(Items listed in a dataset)
────────
Ift54, Ift74, Ift81, Ift88, IGF1SL2, Igf2bp3, Igfals, Igfbp1, Igfbp4, Igfbp5, Ighmbp2, Igsf10, Il13ra2, Il1rap, Il33, Il36b, Il4r, Immp2l, Impact, Impdh2, Inhba, Inhbc, Inip, Ino80, Ino80e,
Inpp1, Inppl1, Insig1, Insig2, Ints2, Ints4, Ints6l, Ip6k2, Ipo11, Ipo13, Ipo4, Ipo5, Ipo7, Ipp, Iqcc, Iqgap2, Iqgap3, Iqub, Irak1, Irak1bp1, Irak2, Ireb2, Irs1, Irs2, Irs3,
Irx1, Isca1, Isg20, Islr, Isoc1, Isoc2a, Isoc2b, Itfg1, Itfg2, Itga6, Itga7, Itgal, Itgav, Itgb1bp1, Itgb2, Itih1, Itih2, Itm2b, Itpa, Itpk1, Itpr1, Itpr2, Itsn2, Ivd, Iws1,
Iyd, Jagn1, Jam2, Jam3, Jmjd6, Jmjd8, Josd1, Josd2, Jpt1, Jrk, Kansl3, Kat14, Kat2a, Kat2b, Kat7, Katna1, Kbtbd4, Kcmf1, Rerg, Elk3, Kctd20, Kctd5, Kdm2a, Kdm5a, Kdm5b,
Kdm6b, Kdm8, Kdsr, Keap1, Khdc4, Khdrbs1, Khdrbs3, Khk, Kiaa0040, Kiaa0232, Kiaa0586, Kif11, Kif16b, Kif20a, Kif21a, Kif22, Kif23, Kif3b, Kif5b, Kifc1, Klc1, Klf2, Klf9, Klhdc8a, Klhl2,
Klhl24, Klhl25, Klhl26, Klkb1, Kmo, Kmt2e, Kng2, Knstrn, Kpna4, Kpna6, Kpnb1, Krr1, Krt18, Krt79, Krt87, Krtcap2, Kti12, Ktn1, Kxd1, Kyat1, Kynu, L3hypdh, L3mbtl2, Lactb, Lama2,
Lama3, Lama5, Lamc1, Lamp2, Lap3, Large1, Lclat1, Lcmt1, Lcmt2, Ldaf1, Ldb2, Cdk1, Ldhd, Ldlr, Ldlrad3, Ldlrap1, Lect2, Lemd2, Leng1, Lepr, Letmd1, Lgals1, Lgals2, Lgals8, Lgals9,
Lgalsl, Lhfpl1, Lhpp, Lias, Lig4, Lime1, Limk2, Lin37, Lin7a, Lin7c, Lipc, Lix1l, Lman1, Lman2, Lmf1, Lmna, Lnpk, LOC100909491, LOC100909675, LOC100909928, LOC100910237, LOC100910424, LOC100910427, LOC100910558, LOC100910973,
LOC100911033, LOC100911038, LOC100911534, LOC100911553, LOC100911719, LOC100911806, LOC100912002, LOC100912031, LOC100912041, LOC100912167, LOC100913005, LOC102548046, LOC102549726, LOC102552343, LOC102552369, LOC102554026, LOC102554796, LOC102555377, LOC102555635, LOC102556004, LOC102557498, LOC257650, LOC501038, LOC684841, Lox,
Loxl1, Loxl2, Lpar6, Lpcat3, Lpgat1, Lpin1, Lrat, Lrba, Lrig3, Lrp1, Lrp10, Lrp2, Lrp3, Lrp5, Lrpap1, Lrpprc, Lrrc40, Lrrc41, Lrrc47, Lrrc8c, Lrrc8d, Lrrfip1, Lrsam1, Lrtm2, Lsg1,
Lss, Ltbp1, Ltbr, Lto1, Luc7l1, Luc7l3, Ly6e, Ly6i, Ly75, Ly86, Ly96, Lyar, Lypla1, Lyrm1, Lyrm2, Lysmd2, Lzic, Lztfl1, Macf1, Macrod1, Mad2l2, Maf1, Mafb, Maff, Mafg,
Mafk, Magee1, Magt1, Mak16, Mamdc2, Man1a1, Man1c1, Man2b1, Manba, Manf, Maob, Map2k6, Map3k20, Map3k4, Map7, Mapk1, Mapk8, Mapk8ip2, Mapre3, Marcks, Mars1, Masp2, Mast2, Mat1a, Mat2a,
Mat2b, Matr3, Mbd1, Mbd2, Mbd6, Mbl1, Mbnl3, Mccc1, Mccc2, Mcee, Mcf2l, Mcl1, Mcm3ap, Mcm7, Mcm9, Mcpt1, Mcrip2, Mcts2, Mdfic, Mdh1, Mdm2, Mdm4, Mdn1, Mdp1, Me3,
Mecp2, Med10, Med15, Med31, Med6, Med9, Mef2d, Meis2, Melk, Mest, Metrnl, Mettl13, Mettl15, Mettl16, Mettl22, Mettl2a, Mettl3, METTL7A1, Mettl9, MFAP1B, Mfn1, Mfsd12, Mgam, Mgll, Mgmt,
Mgst3, Mia3, Micall1, Micall2, Micu2, Mid1ip1, Midn, Mief1, Miga2, Mims2, Mindy3, MINDY4B-PS, Mios, Mipep, Mitd1, Mix23, Mki67, Mknk2, Mkrn2, Mlh3, Mllt1, Mllt10, Mllt3, Mmd2, Mme

Gene list: 24hr 2-nitrofluorene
────────
> [Your goal]:
From the first line to the last, set down every record exactly as written above.

> [Answer to this task]:
Ift54, Ift74, Ift81, Ift88, IGF1SL2, Igf2bp3, Igfals, Igfbp1, Igfbp4, Igfbp5, Ighmbp2, Igsf10, Il13ra2, Il1rap, Il33, Il36b, Il4r, Immp2l, Impact, Impdh2, Inhba, Inhbc, Inip, Ino80, Ino80e,
Inpp1, Inppl1, Insig1, Insig2, Ints2, Ints4, Ints6l, Ip6k2, Ipo11, Ipo13, Ipo4, Ipo5, Ipo7, Ipp, Iqcc, Iqgap2, Iqgap3, Iqub, Irak1, Irak1bp1, Irak2, Ireb2, Irs1, Irs2, Irs3,
Irx1, Isca1, Isg20, Islr, Isoc1, Isoc2a, Isoc2b, Itfg1, Itfg2, Itga6, Itga7, Itgal, Itgav, Itgb1bp1, Itgb2, Itih1, Itih2, Itm2b, Itpa, Itpk1, Itpr1, Itpr2, Itsn2, Ivd, Iws1,
Iyd, Jagn1, Jam2, Jam3, Jmjd6, Jmjd8, Josd1, Josd2, Jpt1, Jrk, Kansl3, Kat14, Kat2a, Kat2b, Kat7, Katna1, Kbtbd4, Kcmf1, Rerg, Elk3, Kctd20, Kctd5, Kdm2a, Kdm5a, Kdm5b,
Kdm6b, Kdm8, Kdsr, Keap1, Khdc4, Khdrbs1, Khdrbs3, Khk, Kiaa0040, Kiaa0232, Kiaa0586, Kif11, Kif16b, Kif20a, Kif21a, Kif22, Kif23, Kif3b, Kif5b, Kifc1, Klc1, Klf2, Klf9, Klhdc8a, Klhl2,
Klhl24, Klhl25, Klhl26, Klkb1, Kmo, Kmt2e, Kng2, Knstrn, Kpna4, Kpna6, Kpnb1, Krr1, Krt18, Krt79, Krt87, Krtcap2, Kti12, Ktn1, Kxd1, Kyat1, Kynu, L3hypdh, L3mbtl2, Lactb, Lama2,
Lama3, Lama5, Lamc1, Lamp2, Lap3, Large1, Lclat1, Lcmt1, Lcmt2, Ldaf1, Ldb2, Cdk1, Ldhd, Ldlr, Ldlrad3, Ldlrap1, Lect2, Lemd2, Leng1, Lepr, Letmd1, Lgals1, Lgals2, Lgals8, Lgals9,
Lgalsl, Lhfpl1, Lhpp, Lias, Lig4, Lime1, Limk2, Lin37, Lin7a, Lin7c, Lipc, Lix1l, Lman1, Lman2, Lmf1, Lmna, Lnpk, LOC100909491, LOC100909675, LOC100909928, LOC100910237, LOC100910424, LOC100910427, LOC100910558, LOC100910973,
LOC100911033, LOC100911038, LOC100911534, LOC100911553, LOC100911719, LOC100911806, LOC100912002, LOC100912031, LOC100912041, LOC100912167, LOC100913005, LOC102548046, LOC102549726, LOC102552343, LOC102552369, LOC102554026, LOC102554796, LOC102555377, LOC102555635, LOC102556004, LOC102557498, LOC257650, LOC501038, LOC684841, Lox,
Loxl1, Loxl2, Lpar6, Lpcat3, Lpgat1, Lpin1, Lrat, Lrba, Lrig3, Lrp1, Lrp10, Lrp2, Lrp3, Lrp5, Lrpap1, Lrpprc, Lrrc40, Lrrc41, Lrrc47, Lrrc8c, Lrrc8d, Lrrfip1, Lrsam1, Lrtm2, Lsg1,
Lss, Ltbp1, Ltbr, Lto1, Luc7l1, Luc7l3, Ly6e, Ly6i, Ly75, Ly86, Ly96, Lyar, Lypla1, Lyrm1, Lyrm2, Lysmd2, Lzic, Lztfl1, Macf1, Macrod1, Mad2l2, Maf1, Mafb, Maff, Mafg,
Mafk, Magee1, Magt1, Mak16, Mamdc2, Man1a1, Man1c1, Man2b1, Manba, Manf, Maob, Map2k6, Map3k20, Map3k4, Map7, Mapk1, Mapk8, Mapk8ip2, Mapre3, Marcks, Mars1, Masp2, Mast2, Mat1a, Mat2a,
Mat2b, Matr3, Mbd1, Mbd2, Mbd6, Mbl1, Mbnl3, Mccc1, Mccc2, Mcee, Mcf2l, Mcl1, Mcm3ap, Mcm7, Mcm9, Mcpt1, Mcrip2, Mcts2, Mdfic, Mdh1, Mdm2, Mdm4, Mdn1, Mdp1, Me3,
Mecp2, Med10, Med15, Med31, Med6, Med9, Mef2d, Meis2, Melk, Mest, Metrnl, Mettl13, Mettl15, Mettl16, Mettl22, Mettl2a, Mettl3, METTL7A1, Mettl9, MFAP1B, Mfn1, Mfsd12, Mgam, Mgll, Mgmt,
Mgst3, Mia3, Micall1, Micall2, Micu2, Mid1ip1, Midn, Mief1, Miga2, Mims2, Mindy3, MINDY4B-PS, Mios, Mipep, Mitd1, Mix23, Mki67, Mknk2, Mkrn2, Mlh3, Mllt1, Mllt10, Mllt3, Mmd2, Mme

Gene list: 24hr 2-nitrofluorene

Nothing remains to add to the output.